WORK REQUIRED:
Provide again, from the entries below, every line from the one containing "Gene list: PS(18:3(9Z,12Z,15Z)/14:0)" through the one containing "Source: Gene Ontology annotations", exactly as written, and no other line.

MATERIAL SUPPLIED:
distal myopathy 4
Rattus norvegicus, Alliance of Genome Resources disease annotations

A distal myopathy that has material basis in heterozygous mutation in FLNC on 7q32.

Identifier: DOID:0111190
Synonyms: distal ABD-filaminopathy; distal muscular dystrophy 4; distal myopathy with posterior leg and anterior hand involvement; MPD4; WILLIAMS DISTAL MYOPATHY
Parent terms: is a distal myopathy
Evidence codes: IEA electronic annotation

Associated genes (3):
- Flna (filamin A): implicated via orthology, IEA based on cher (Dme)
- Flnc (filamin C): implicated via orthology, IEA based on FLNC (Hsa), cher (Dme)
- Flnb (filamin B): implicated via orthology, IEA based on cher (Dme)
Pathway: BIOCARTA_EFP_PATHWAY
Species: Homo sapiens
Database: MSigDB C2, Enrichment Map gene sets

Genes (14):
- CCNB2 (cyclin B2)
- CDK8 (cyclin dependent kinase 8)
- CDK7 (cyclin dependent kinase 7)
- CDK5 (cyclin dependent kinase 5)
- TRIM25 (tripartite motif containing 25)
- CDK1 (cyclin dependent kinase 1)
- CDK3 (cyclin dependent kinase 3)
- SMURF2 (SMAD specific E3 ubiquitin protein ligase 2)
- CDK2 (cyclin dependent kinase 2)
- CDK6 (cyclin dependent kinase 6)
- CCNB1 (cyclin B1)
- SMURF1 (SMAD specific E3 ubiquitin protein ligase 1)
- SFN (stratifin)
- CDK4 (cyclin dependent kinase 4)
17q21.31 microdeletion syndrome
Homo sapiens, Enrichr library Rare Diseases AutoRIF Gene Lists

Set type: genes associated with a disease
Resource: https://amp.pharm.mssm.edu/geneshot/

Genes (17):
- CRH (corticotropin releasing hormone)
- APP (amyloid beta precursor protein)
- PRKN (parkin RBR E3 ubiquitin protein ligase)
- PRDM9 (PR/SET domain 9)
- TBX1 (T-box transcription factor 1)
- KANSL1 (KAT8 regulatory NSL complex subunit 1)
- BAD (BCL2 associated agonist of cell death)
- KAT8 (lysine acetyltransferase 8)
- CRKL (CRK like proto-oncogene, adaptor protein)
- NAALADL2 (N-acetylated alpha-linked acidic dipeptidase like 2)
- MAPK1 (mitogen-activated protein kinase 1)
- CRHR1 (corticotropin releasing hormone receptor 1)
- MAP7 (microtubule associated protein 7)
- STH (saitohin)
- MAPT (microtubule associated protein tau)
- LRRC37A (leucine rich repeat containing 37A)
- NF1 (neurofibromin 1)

---

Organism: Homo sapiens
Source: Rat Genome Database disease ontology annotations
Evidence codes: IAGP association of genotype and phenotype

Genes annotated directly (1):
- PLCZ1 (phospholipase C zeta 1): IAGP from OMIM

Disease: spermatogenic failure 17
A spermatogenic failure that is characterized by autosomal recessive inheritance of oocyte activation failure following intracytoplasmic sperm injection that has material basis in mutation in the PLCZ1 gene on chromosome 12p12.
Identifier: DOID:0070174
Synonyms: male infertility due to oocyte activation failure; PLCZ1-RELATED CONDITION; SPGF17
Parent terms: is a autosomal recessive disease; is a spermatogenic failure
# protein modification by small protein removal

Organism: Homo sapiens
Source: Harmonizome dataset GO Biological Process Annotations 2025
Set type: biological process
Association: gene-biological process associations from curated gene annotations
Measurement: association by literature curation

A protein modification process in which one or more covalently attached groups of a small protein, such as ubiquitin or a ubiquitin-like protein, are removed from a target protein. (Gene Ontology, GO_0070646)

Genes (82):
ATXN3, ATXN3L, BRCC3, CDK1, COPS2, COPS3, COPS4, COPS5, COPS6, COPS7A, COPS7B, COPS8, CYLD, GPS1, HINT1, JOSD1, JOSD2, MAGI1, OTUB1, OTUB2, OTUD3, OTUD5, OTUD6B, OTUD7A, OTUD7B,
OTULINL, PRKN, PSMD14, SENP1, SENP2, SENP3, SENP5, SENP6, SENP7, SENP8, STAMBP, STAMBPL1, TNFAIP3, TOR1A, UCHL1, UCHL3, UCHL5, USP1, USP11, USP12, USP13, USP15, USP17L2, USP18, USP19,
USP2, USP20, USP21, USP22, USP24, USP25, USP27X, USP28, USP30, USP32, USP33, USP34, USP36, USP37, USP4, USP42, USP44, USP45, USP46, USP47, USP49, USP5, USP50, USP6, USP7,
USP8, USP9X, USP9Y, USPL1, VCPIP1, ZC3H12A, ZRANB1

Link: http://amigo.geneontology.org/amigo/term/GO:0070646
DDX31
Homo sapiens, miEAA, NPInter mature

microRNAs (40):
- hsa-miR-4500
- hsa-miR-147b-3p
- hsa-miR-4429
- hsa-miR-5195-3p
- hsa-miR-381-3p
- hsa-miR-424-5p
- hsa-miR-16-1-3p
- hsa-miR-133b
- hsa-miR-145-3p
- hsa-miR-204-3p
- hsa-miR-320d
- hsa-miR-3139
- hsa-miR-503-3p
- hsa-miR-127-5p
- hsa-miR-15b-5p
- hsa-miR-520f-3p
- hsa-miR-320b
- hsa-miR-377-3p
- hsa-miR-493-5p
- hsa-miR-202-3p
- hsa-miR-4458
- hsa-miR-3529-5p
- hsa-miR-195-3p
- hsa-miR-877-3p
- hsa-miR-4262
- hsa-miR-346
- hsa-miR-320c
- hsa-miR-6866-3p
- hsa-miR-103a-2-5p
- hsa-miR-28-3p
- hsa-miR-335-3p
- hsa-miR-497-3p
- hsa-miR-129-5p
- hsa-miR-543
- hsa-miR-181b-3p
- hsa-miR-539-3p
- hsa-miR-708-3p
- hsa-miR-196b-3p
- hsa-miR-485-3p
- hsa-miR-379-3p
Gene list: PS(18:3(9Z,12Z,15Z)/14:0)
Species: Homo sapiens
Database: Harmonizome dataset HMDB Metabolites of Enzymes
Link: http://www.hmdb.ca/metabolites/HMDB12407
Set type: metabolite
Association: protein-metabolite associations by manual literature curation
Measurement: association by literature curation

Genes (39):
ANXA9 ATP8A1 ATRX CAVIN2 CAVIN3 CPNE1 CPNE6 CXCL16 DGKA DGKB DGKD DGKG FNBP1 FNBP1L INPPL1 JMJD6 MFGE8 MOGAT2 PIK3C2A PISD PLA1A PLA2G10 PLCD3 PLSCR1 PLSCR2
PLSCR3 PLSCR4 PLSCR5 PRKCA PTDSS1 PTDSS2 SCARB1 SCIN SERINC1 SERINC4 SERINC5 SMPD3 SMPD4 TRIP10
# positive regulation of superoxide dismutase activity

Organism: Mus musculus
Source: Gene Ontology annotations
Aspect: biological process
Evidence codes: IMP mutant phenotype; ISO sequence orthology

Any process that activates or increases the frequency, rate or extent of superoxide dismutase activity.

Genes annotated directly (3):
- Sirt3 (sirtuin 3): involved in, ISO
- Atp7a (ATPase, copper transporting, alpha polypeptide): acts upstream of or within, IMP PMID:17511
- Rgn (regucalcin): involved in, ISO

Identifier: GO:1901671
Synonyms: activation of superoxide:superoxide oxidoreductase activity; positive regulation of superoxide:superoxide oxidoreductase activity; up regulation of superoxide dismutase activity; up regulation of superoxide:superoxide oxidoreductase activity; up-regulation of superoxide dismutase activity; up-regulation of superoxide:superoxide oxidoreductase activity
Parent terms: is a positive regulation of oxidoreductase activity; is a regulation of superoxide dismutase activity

RESULT BELOW:
Gene list: PS(18:3(9Z,12Z,15Z)/14:0)
Species: Homo sapiens
Database: Harmonizome dataset HMDB Metabolites of Enzymes
Link: http://www.hmdb.ca/metabolites/HMDB12407
Set type: metabolite
Association: protein-metabolite associations by manual literature curation
Measurement: association by literature curation

Genes (39):
ANXA9 ATP8A1 ATRX CAVIN2 CAVIN3 CPNE1 CPNE6 CXCL16 DGKA DGKB DGKD DGKG FNBP1 FNBP1L INPPL1 JMJD6 MFGE8 MOGAT2 PIK3C2A PISD PLA1A PLA2G10 PLCD3 PLSCR1 PLSCR2
PLSCR3 PLSCR4 PLSCR5 PRKCA PTDSS1 PTDSS2 SCARB1 SCIN SERINC1 SERINC4 SERINC5 SMPD3 SMPD4 TRIP10
# positive regulation of superoxide dismutase activity

Organism: Mus musculus
Source: Gene Ontology annotations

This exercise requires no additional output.